I am not immune to this either. I set resolutions only to see them fade at some point before Tax Day in April. Habits are hard to change and even harder to keep once changed. We are all creatures of habit.

Here are a few interesting stats about habits. On average, it takes about 66 days for a behavior to feel automatic. However, the range is wide: as few as 18 days for simple habits like drinking a glass of water after waking up, all the way up to 254 days for more complex ones like regular exercise. Two hundred fifty-four days for regular exercise? Let that one sink in.

If I start on January 1 with the goal of getting regular exercise, it won’t become a habit until September 11. That is a lot of exercise before a habit is formed. I am tired just thinking about it.

Here is one habit that doesn’t need to change, nor will it. At the agency, housing isn’t just what we do; it’s how we think. We sleep, eat, and breathe housing. It’s not a job we turn off at the end of the day; it’s a mindset that carries into every conversation, every meeting, and every decision we make.

There isn’t a week that goes by where I don’t hear someone at the agency say, “I thought of this last night while trying to fall asleep.” I do the same thing, working through a housing challenge in the middle of the night, grabbing my phone, and emailing myself so I don’t forget.
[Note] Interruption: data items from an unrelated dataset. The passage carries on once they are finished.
Regulon: PhrR regulon
Species: Vibrio harveyi ATCC BAA-1116
Database: RegPrecise 3
Biological process: Light-dependent DNA repair
Effector: Heat shock; Adenosylcobalamin
Regulator family: MerR
Regulator locus tag: VIBHAR_05121
Regulog: PhrR - Vibrionales
Regulator type: Transcription factor
Regulation mode: repressor
Size: 12 genes in 2 operons
Method: comparative genomics reconstruction; positions are relative to the first gene's start codon

Regulated operons:
- COG3272-phrR-phr-ykuD. Sites: TGTACATTTTATTTTCTTGTACA at -81 (score 6); TATACAACAAAACATTTTGTATA at -35 (score 6.1). Genes: COG3272 (VIBHAR_05120): COG1683: Uncharacterized conserved protein / COG3272: Hypothetical protein YbgA; phrR (VIBHAR_05121): Transcriptional regulator, MerR family, associated with photolyase; phr (VIBHAR_05122): Deoxyribodipyrimidine photolyase (EC 4.1.99.3); ykuD (VIBHAR_05123): L,D-transpeptidase catalytic domain.
- PF07366-PF00106-PF01593-PF07103-PF02353-PF11086-FIG026291-FIG002577. Site: TGTACATATAATATTTTTGTACA at -51 (score 6.5). Genes: PF07366 (VIBHAR_01814): Protein of unknown function DUF1486; PF00106 (VIBHAR_01815): Oxidoreductase, short-chain dehydrogenase/reductase family (EC 1.1.1.-); PF01593 (VIBHAR_01816): Flavin containing amine oxidoreductase; PF07103 (VIBHAR_01817): Protein of unknown function DUF1365; PF02353 (VIBHAR_01818): S-adenosyl-L-methionine dependent methyltransferase, similar to cyclopropane-fatty-acyl-phospholipid synthase; PF11086 (VIBHAR_01819): Protein of unknown function DUF2878; FIG026291 (VIBHAR_01820): FIG026291: Hypothetical periplasmic protein; FIG002577 (VIBHAR_01821): FIG002577: Putative lipoprotein precursor.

Housing has a way of following you home (no pun intended), and that persistent thinking is one of our greatest strengths.
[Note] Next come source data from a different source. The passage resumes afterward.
NEU2 (Homo sapiens): relations recorded in Recon X
These relations were computed from reaction records, so a cited paper may support only one of the underlying steps.

NEU2 catalyses a step that follows the step catalysed by ENGASE [PMID 10191093, 12114544].
NEU2 catalyses a step that precedes the step catalysed by BCKDHB [PMID 10191093, 11522391, 12192086]; CMAS [PMID 9689047, 10191093]; SLC17A5 [PMID 2768261, 10191093, 10581036]; TMEM91 [PMID 10191093, 11522391, 12192086].
NEU2 controls production of N-acetylneuraminate [PMID 10191093, 15501818].
Carbon Monoxide and Nitric Oxide as Examples of the Youngest Class of Transmitters
Carbon Monoxide and Nitric Oxide as Examples of the Youngest Class of Transmitters. Alicja Nowaczyk, et al. Int J Mol Sci. 2021 Jun;22(11):6029. PMC8199767, F2

Schematic illustration of endogenous CO synthesis by heme oxygenase (HO) and the subsequent cyclic guanosine monophosphate (cGMP) signaling cascade reaction []. Solid lines represent metabolic routes or subgroupings. Dashed lines represent main functional consequences: stimulation (green line); inhibition (red line). Exceptions exist for the depicted functional consequences. Soluble guanylate cyclase (sGC), calcium signaled potassium channels (KCa), and p38 mitogen activated protein kinases (p38 MAPK) together with inhibitors cytochrome P450 (CYP450), c-Jun N-terminal kinase (JNK) and the extracellular signal-regulated kinase (ERK1/2) pathway.

Automatic matches of the figure's words to Homo sapiens gene names (unchecked): CSN3, SGCB, GUCY1A2, GUCY1A1, GUCY1B1, GUCY1B2, MAPK1, MAPK3, MAPK11, MAPK12, MAPK13, MAPK14, MAPK8, MAPK9, MAPK10, CRK, AIMP2, GRAP2, AHSA1, POLDIP2, PPIG, CYP17A1, CYP19A1, CYP20A1, CYP21A2, CYP24A1, CYP39A1, TBXAS1, CYP46A1, CYP51A1, CYP1A1, CYP1A2, CYP1B1, CYP11A1, CYP11B1, CYP11B2, CYP2A13, CYP2A6, CYP2A7, CYP2B6, CYP2C18, CYP2C19, CYP2C8, CYP2C9, CYP2D6, CYP2D7, CYP2E1, CYP2F1, CYP2J2, CYP2R1, CYP2S1, CYP2U1, CYP2W1, CYP26A1, CYP26B1, CYP26C1, CYP27A1, CYP27B1, CYP27C1, CYP3A4, CYP3A43, CYP3A5, CYP3A7, CYP4A11, CYP4A22, CYP4B1, CYP4F11, CYP4F12, CYP4F2, CYP4F22, CYP4F3, CYP4F8, CYP4V2, CYP4X1, CYP4Z1, CYP7A1, CYP7B1, CYP8B1, PTGIS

So here is a New Year’s resolution, not just for our agency, but for everyone across North Dakota who works in housing.

In 2026, let’s form a new habit within the one we already have: intentionally thinking outside the box about how we create more housing. That doesn’t mean abandoning what works. It means regularly asking different questions. What if we looked at an old problem through a new lens? What if we challenged an assumption we’ve always accepted? What if the solution isn’t bigger but simpler or more flexible?

If it takes 66 days for a behavior to become automatic, imagine where we could be by spring if we collectively committed to practicing this mindset. Out-of-the-box ideas don’t come from a single big moment of inspiration, they come from repeated, intentional thinking over time.

We already think about housing every day. Let’s make it a habit to think about it differently, because the next breakthrough in housing may not come from doing more of the same but from seeing what’s possible in a new way.